By the end of the 16-Bit war, there was no clear winner in Europe. But whereas Sega had their follow-up Saturn system ready to go in 1995, Nintendo were taking it easy. And, of course, Sony snuck in and stole the market from under both their feet.
The delay in releasing the Nintendo 64 cost the Big N badly, even more so than in other territories. Though the PlayStation had a slow start, games like WipeOut and Tomb Raider were making the Sony brand a success, and a one-way battle was fought between Sony and Sega. Nonetheless, there were strong expectations that Nintendo would rule the market when their new 64-Bit wonder was released.
Too Little, Too Late
However, this didn’t happen until March of 1997, at which stage the PlayStation had been on the market for nearly two years, and had been building a strong fan base. The day before the launch of the Nintendo 64, Sony made the unprecedented and entirely unexpected move of lowering the price of the PlayStation to £129 – £120 cheaper than the N64, which launched at £250, with prices for games ranging as high as £90. Nintendo are forced to reduce the price of the N64 to £200 just three months after launch, something many gamers took exception to.
As elsewhere, the shortage of N64 titles continued to cost the machine badly. After the initial barrage of Mario, Wave Race and Mario Kart, titles dried up almost completely between May and November, with only Blast Corps making any kind of dent in the charts. The huge demand for GoldenEye saved the console’s bacon, creating stock shortages over the Christmas period and ensuring the N64 stayed in the public eye.

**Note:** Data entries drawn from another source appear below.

Pathway: Histidine metabolism - Methanosarcina barkeri Wiesmoor
KEGG pathway mbw00340
Organism: Methanosarcina barkeri Wiesmoor (Prokaryotes > Archaea > Methanobacteriota > Methanosarcina)
Class: Metabolism > Amino acid metabolism

[Histidine biosynthesis, PRPP => histidine (module M00026, partly present)]
1. 5-Phospho-alpha-D-ribose 1-diphosphate <=> 1-(5-Phospho-D-ribosyl)-ATP. 1-(5-Phospho-D-ribosyl)-ATP + Diphosphate <=> ATP + 5-Phospho-alpha-D-ribose 1-diphosphate (R01071, EC 2.4.2.17). Catalysed by ATP phosphoribosyltransferase: MSBRW_3413.
2. 1-(5-Phospho-D-ribosyl)-ATP => Phosphoribosyl-AMP. 1-(5-Phospho-D-ribosyl)-ATP + H2O <=> Phosphoribosyl-AMP + Diphosphate (R04035, EC 3.6.1.31). Catalysed by phosphoribosyl-ATP pyrophosphohydrolase: MSBRW_2575.
3. Phosphoribosyl-AMP => 5-(5-Phospho-D-ribosylaminoformimino)-1-(5-phosphoribosyl)-imidazole-4-carboxamide. Phosphoribosyl-AMP + H2O <=> 5-(5-Phospho-D-ribosylaminoformimino)-1-(5-phosphoribosyl)-imidazole-4-carboxamide (R04037, EC 3.5.4.19). Catalysed by phosphoribosyl-AMP cyclohydrolase: MSBRW_1077.
4. 5-(5-Phospho-D-ribosylaminoformimino)-1-(5-phosphoribosyl)-imidazole-4-carboxamide <=> N-(5'-Phospho-D-1'-ribulosylformimino)-5-amino-1-(5''-phospho-D-ribosyl)-4-imidazolecarboxamide (R04640, EC 5.3.1.16). Catalysed by phosphoribosylformimino-5-aminoimidazole carboxamide ribotide isomerase: MSBRW_3414, MSBRW_3622.
5. N-(5'-Phospho-D-1'-ribulosylformimino)-5-amino-1-(5''-phospho-D-ribosyl)-4-imidazolecarboxamide => D-erythro-1-(Imidazol-4-yl)glycerol 3-phosphate. N-(5'-Phospho-D-1'-ribulosylformimino)-5-amino-1-(5''-phospho-D-ribosyl)-4-imidazolecarboxamide + L-Glutamine <=> D-erythro-1-(Imidazol-4-yl)glycerol 3-phosphate + 1-(5'-Phosphoribosyl)-5-amino-4-imidazolecarboxamide + L-Glutamate (R04558, EC 4.3.2.10). Catalysed by imidazole glycerol-phosphate synthase subunit HisF: MSBRW_3216; imidazole glycerol-phosphate synthase subunit HisH: MSBRW_1257.
6. D-erythro-1-(Imidazol-4-yl)glycerol 3-phosphate => 3-(Imidazol-4-yl)-2-oxopropyl phosphate. D-erythro-1-(Imidazol-4-yl)glycerol 3-phosphate <=> 3-(Imidazol-4-yl)-2-oxopropyl phosphate + H2O (R03457, EC 4.2.1.19). Catalysed by imidazoleglycerol-phosphate dehydratase: MSBRW_3415.
7. 3-(Imidazol-4-yl)-2-oxopropyl phosphate <=> L-Histidinol phosphate. L-Histidinol phosphate + 2-Oxoglutarate <=> 3-(Imidazol-4-yl)-2-oxopropyl phosphate + L-Glutamate (R03243, EC 2.6.1.9). Catalysed by histidinol-phosphate aminotransferase: MSBRW_0126.
8. L-Histidinol phosphate => L-Histidinol. Reaction R03013. No gene of this genome is placed on this step.
9. L-Histidinol => L-Histidinal. L-Histidinol + NAD+ <=> L-Histidinal + NADH + H+ (R03012, EC 1.1.1.23). Catalysed by histidinol dehydrogenase: MSBRW_1228.
10. L-Histidinal => L-Histidine. L-Histidinal + H2O + NAD+ <=> L-Histidine + NADH + H+ (R01163, EC 1.1.1.23). Catalysed by histidinol dehydrogenase: MSBRW_1228.

[Further reactions]
  L-Histidine => Histamine. L-Histidine <=> Histamine + CO2 (R01167, EC 4.1.1.22). Catalysed by histidine decarboxylase: MSBRW_1757.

Nonetheless, Sony’s marketing campaign began to eat away at any impact the N64 had made into the videogame they effectively owned. Sponsoring the Champions’ League, Europe’s premier club football competition, made the PlayStation brand famous, and a series of award-winning TV adverts attracted the more mature fan. Contrast this with THE Games, who merely imported American Nintendo ads – still with grating (to us) American voiceovers – and gamers knew who cared more about the European scene.
It’s important to remember that in Europe, Nintendo has no Peter Main, and no Nintendo Power. Whereas in America, where Nintendo fought the good fight and narrowly lost, in Europe they have been comprehensively beaten. Only ‘big event’ games like Zelda: Ocarina of Time and Perfect Dark have been making the Number One spot in the charts, and recent releases such as Mario Tennis (it’s recent over here, right?) have been all but ignored by all but the increasingly small numbers of Nintendo die-hards.